**HOW TO COMPLETE THIS TASK:**
Find every line below with the string "nucleotide" and pick it out.

**EXTRACTED MATERIAL:**
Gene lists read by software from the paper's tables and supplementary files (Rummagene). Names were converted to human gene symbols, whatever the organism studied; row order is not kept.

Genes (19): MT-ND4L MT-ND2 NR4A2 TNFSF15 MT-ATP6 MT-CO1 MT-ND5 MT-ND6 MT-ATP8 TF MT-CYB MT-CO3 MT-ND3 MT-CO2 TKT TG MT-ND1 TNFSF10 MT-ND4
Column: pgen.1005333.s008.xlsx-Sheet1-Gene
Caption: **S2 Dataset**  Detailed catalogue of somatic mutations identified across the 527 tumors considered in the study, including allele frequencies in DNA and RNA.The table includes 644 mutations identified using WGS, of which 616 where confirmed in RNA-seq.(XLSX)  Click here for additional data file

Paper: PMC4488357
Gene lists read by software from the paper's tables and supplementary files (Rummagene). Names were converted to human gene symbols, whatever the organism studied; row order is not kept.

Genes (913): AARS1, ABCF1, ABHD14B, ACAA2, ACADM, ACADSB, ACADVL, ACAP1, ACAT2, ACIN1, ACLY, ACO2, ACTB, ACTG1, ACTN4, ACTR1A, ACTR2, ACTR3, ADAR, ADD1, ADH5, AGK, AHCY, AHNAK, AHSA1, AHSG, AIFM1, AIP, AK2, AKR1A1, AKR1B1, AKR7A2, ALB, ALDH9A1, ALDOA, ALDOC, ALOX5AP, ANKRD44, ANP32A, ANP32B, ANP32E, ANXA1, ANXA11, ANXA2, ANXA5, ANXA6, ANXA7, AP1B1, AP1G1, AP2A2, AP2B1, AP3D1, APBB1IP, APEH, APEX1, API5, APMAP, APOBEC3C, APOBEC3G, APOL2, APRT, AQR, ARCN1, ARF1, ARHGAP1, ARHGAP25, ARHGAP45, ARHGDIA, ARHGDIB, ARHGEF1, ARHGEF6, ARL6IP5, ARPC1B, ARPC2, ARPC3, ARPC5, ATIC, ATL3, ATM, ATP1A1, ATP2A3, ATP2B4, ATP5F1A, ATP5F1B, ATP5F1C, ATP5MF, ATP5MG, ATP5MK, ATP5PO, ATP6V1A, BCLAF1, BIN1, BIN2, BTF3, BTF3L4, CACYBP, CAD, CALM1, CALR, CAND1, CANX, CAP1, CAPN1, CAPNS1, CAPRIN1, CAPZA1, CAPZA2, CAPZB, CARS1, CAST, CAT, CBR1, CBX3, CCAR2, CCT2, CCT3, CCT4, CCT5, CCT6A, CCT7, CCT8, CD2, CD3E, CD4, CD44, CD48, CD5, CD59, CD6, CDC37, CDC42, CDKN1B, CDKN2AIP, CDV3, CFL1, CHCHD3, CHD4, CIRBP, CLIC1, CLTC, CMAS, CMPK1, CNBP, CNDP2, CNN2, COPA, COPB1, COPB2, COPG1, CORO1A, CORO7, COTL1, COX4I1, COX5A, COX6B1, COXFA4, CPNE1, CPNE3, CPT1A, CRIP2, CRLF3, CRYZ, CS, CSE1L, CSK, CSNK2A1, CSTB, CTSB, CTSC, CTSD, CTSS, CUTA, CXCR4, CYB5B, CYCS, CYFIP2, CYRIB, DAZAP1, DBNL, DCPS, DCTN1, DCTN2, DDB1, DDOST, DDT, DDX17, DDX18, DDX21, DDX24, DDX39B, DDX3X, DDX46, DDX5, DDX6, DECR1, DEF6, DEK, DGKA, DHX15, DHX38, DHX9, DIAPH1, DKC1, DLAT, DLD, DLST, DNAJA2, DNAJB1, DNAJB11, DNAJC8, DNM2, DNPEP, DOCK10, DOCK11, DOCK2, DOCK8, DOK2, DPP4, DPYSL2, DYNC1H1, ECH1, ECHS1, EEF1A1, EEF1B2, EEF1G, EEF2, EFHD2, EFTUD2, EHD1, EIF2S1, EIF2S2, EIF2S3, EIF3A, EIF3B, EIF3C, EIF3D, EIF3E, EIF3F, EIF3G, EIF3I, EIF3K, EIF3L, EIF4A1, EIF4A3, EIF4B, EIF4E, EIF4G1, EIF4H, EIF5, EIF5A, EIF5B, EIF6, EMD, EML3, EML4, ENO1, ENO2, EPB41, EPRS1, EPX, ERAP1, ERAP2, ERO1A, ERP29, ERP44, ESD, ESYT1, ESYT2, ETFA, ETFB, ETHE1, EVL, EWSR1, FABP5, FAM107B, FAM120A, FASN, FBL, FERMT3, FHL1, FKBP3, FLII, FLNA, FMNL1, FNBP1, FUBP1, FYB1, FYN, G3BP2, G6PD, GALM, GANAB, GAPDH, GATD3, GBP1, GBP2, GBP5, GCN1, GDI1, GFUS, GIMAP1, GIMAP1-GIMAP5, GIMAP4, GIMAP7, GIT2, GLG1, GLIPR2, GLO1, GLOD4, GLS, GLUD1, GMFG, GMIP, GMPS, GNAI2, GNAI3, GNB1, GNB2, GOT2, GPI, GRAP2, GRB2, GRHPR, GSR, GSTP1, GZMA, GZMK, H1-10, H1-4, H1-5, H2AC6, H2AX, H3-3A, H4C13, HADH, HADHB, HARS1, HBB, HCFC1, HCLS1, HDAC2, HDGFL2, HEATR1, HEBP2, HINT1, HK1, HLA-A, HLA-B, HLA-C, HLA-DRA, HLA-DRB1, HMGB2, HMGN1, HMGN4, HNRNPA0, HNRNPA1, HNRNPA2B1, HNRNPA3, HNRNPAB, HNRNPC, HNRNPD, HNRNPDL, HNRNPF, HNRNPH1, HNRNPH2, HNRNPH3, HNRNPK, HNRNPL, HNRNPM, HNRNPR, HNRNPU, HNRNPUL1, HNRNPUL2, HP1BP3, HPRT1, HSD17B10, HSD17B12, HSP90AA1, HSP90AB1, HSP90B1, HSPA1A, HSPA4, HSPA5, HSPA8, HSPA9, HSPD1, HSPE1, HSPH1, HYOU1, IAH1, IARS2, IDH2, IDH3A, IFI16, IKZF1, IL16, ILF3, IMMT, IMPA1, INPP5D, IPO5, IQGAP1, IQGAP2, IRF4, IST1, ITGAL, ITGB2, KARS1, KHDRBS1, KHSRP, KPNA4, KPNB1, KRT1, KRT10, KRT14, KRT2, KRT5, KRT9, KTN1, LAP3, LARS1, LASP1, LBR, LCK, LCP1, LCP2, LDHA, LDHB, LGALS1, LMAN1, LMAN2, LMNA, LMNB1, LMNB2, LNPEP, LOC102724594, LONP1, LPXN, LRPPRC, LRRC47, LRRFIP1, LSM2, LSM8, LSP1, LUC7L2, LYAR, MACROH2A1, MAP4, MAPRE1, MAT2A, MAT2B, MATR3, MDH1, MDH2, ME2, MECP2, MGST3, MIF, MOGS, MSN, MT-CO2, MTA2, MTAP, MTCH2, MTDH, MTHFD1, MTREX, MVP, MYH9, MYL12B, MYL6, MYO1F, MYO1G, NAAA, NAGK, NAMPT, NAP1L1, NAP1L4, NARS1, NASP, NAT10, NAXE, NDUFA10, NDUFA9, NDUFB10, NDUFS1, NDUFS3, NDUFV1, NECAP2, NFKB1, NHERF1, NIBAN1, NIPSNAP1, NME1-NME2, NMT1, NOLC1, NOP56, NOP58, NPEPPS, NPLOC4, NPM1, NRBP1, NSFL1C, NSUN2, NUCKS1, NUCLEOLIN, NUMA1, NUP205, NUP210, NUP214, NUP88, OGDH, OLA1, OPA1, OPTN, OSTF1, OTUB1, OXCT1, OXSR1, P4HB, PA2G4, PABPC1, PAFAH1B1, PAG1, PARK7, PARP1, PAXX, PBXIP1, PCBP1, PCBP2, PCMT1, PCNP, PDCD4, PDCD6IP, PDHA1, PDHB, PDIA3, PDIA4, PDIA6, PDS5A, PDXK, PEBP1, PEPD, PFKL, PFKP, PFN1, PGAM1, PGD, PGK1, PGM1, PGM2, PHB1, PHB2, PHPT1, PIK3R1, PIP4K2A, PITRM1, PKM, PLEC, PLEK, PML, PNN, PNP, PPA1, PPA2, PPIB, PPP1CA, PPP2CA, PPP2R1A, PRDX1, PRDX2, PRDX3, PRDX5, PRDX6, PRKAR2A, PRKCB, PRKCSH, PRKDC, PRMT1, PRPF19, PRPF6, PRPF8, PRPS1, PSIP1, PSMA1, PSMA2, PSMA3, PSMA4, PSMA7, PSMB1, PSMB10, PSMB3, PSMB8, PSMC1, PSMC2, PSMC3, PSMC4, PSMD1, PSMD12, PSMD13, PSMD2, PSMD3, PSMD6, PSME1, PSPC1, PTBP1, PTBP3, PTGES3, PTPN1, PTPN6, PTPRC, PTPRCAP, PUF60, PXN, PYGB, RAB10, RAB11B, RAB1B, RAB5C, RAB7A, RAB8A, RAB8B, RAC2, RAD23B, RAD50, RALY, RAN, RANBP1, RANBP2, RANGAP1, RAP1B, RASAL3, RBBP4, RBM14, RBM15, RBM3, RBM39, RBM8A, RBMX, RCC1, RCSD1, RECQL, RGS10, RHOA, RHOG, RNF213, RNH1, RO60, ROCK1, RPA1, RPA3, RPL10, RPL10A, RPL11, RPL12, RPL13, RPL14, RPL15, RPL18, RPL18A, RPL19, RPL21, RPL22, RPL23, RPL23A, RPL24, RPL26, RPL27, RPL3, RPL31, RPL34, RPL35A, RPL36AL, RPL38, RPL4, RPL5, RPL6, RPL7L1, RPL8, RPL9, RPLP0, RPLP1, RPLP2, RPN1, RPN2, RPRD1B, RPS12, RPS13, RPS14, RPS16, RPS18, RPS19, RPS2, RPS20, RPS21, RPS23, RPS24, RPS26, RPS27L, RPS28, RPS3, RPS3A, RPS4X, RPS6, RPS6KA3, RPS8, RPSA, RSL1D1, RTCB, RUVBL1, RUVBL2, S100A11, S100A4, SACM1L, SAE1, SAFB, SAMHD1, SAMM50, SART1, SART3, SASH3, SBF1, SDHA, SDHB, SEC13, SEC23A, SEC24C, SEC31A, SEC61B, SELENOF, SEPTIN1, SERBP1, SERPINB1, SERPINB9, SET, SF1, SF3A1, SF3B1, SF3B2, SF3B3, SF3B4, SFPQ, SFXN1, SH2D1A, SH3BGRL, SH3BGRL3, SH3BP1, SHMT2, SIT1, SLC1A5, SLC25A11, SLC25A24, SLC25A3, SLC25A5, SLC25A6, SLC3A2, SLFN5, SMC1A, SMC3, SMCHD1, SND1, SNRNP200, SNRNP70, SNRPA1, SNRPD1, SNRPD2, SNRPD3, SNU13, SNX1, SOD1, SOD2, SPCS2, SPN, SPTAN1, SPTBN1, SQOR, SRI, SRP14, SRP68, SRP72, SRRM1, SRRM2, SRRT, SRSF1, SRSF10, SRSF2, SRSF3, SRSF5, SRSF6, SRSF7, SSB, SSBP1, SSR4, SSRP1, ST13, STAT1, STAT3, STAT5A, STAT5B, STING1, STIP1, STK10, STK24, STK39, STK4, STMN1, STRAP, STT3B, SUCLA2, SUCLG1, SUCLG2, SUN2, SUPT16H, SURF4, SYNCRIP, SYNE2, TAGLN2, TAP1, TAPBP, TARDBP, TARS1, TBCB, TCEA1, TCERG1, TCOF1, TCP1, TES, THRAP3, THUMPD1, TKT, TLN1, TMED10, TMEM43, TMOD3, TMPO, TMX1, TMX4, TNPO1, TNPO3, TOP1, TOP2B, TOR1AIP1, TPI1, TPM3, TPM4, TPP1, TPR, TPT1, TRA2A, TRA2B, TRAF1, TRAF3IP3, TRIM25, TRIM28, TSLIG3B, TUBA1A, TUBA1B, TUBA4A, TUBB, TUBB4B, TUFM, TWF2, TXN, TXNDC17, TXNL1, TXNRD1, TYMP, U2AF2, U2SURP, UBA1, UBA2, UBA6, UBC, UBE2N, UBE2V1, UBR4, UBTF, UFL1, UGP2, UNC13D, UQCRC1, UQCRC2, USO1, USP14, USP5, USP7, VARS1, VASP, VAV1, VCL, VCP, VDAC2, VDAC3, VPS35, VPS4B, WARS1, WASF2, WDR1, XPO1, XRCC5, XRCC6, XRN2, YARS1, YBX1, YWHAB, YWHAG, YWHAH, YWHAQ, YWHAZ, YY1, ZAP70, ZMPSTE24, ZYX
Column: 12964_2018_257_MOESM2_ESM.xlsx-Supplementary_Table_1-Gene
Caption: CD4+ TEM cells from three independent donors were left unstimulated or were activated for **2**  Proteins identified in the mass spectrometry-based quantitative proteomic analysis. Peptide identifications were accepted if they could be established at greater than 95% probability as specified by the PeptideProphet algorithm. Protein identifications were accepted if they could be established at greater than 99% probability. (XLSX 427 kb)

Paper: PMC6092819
==
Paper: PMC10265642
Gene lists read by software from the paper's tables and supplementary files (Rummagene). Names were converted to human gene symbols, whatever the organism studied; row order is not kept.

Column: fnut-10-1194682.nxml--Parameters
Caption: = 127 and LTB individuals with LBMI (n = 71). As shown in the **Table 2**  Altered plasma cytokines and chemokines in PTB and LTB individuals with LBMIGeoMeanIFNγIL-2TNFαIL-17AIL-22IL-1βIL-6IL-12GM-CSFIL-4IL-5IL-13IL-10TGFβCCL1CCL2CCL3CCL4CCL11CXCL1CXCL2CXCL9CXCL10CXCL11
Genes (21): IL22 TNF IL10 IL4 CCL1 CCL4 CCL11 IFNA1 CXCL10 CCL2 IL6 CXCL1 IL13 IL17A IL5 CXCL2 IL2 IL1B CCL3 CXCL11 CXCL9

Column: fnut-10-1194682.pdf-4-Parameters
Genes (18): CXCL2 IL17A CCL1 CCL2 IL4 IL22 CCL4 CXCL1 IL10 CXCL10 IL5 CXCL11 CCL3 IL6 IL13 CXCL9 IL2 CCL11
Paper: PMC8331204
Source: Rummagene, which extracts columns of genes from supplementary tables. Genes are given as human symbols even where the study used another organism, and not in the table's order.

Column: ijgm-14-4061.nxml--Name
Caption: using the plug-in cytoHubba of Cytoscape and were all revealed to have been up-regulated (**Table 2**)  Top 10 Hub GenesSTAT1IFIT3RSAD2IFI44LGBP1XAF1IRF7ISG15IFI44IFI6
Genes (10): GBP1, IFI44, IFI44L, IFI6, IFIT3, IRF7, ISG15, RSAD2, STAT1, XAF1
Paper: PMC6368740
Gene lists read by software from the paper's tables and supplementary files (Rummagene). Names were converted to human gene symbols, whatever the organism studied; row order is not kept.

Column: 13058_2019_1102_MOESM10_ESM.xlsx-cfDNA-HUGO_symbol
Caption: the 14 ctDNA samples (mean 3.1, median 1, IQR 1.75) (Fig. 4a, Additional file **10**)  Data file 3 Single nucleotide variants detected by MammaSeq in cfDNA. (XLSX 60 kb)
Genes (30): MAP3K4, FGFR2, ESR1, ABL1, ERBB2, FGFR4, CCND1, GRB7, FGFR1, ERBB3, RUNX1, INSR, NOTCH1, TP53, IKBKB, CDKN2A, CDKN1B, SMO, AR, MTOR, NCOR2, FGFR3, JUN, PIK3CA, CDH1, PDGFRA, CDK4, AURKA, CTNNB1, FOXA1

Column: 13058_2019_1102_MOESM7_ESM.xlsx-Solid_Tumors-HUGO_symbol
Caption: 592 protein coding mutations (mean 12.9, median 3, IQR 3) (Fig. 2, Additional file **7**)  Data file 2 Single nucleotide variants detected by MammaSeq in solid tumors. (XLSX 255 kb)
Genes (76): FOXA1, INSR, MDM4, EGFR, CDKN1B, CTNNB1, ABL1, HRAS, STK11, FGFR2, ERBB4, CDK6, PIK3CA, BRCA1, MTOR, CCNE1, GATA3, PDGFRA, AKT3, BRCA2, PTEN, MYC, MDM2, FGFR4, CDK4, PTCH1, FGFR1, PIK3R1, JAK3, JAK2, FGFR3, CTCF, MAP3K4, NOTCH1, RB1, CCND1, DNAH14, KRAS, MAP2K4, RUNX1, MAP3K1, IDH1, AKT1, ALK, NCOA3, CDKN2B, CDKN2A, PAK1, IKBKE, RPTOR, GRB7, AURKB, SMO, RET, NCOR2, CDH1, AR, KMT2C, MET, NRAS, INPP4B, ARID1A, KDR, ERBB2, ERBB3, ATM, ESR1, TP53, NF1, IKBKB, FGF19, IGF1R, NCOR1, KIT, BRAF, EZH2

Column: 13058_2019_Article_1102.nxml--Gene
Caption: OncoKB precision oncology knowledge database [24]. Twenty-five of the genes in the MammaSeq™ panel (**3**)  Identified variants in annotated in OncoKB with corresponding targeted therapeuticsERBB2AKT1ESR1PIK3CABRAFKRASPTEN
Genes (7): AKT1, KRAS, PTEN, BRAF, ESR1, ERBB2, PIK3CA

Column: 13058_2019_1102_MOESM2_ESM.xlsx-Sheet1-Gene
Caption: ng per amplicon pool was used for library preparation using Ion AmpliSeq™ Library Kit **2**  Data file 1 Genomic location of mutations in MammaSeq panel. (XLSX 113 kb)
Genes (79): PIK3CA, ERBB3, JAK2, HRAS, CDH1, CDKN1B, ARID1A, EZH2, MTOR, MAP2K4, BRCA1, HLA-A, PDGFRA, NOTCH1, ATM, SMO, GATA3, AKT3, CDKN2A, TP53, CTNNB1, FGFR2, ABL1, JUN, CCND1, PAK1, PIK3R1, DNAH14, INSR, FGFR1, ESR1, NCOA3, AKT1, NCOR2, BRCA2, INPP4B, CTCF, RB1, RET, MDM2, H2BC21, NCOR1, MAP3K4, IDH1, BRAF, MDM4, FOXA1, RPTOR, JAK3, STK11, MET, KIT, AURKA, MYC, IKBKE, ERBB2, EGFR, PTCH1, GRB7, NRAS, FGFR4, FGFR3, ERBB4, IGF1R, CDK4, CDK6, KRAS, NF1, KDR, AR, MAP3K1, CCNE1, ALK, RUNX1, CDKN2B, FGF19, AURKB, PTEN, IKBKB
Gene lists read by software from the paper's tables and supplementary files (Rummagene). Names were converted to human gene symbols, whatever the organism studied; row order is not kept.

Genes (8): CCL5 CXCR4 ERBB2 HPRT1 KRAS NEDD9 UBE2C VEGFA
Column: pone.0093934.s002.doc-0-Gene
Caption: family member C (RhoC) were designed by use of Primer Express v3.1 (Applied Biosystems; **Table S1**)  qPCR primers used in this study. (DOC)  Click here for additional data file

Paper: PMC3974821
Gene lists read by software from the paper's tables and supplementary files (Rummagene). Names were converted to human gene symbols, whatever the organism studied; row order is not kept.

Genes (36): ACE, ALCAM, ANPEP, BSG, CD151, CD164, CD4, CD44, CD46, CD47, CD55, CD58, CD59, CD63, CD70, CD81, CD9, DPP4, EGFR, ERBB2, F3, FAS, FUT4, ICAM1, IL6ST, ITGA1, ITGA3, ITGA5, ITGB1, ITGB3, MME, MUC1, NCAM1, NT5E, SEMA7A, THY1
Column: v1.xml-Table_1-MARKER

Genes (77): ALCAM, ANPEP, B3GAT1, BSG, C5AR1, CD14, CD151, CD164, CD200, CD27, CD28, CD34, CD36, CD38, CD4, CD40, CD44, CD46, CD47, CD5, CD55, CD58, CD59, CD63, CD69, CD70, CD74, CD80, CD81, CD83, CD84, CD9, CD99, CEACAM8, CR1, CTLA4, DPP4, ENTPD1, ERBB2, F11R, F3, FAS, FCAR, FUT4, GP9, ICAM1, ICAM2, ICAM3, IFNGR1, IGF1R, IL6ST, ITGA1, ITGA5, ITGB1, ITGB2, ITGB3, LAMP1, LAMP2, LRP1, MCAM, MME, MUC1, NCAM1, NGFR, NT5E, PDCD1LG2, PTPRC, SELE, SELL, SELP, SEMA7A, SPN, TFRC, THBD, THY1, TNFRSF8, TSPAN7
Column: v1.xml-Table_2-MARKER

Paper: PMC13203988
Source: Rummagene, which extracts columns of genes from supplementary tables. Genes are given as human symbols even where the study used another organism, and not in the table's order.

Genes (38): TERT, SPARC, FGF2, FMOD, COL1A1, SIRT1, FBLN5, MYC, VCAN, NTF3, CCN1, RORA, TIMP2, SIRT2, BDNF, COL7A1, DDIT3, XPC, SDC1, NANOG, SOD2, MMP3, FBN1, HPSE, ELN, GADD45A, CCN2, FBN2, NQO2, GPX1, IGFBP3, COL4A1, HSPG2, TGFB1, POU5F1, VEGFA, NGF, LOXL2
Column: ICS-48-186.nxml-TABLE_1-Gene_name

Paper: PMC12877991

**EXERCISE RESULT:**
Caption: the 14 ctDNA samples (mean 3.1, median 1, IQR 1.75) (Fig. 4a, Additional file **10**)  Data file 3 Single nucleotide variants detected by MammaSeq in cfDNA. (XLSX 60 kb)
Caption: 592 protein coding mutations (mean 12.9, median 3, IQR 3) (Fig. 2, Additional file **7**)  Data file 2 Single nucleotide variants detected by MammaSeq in solid tumors. (XLSX 255 kb)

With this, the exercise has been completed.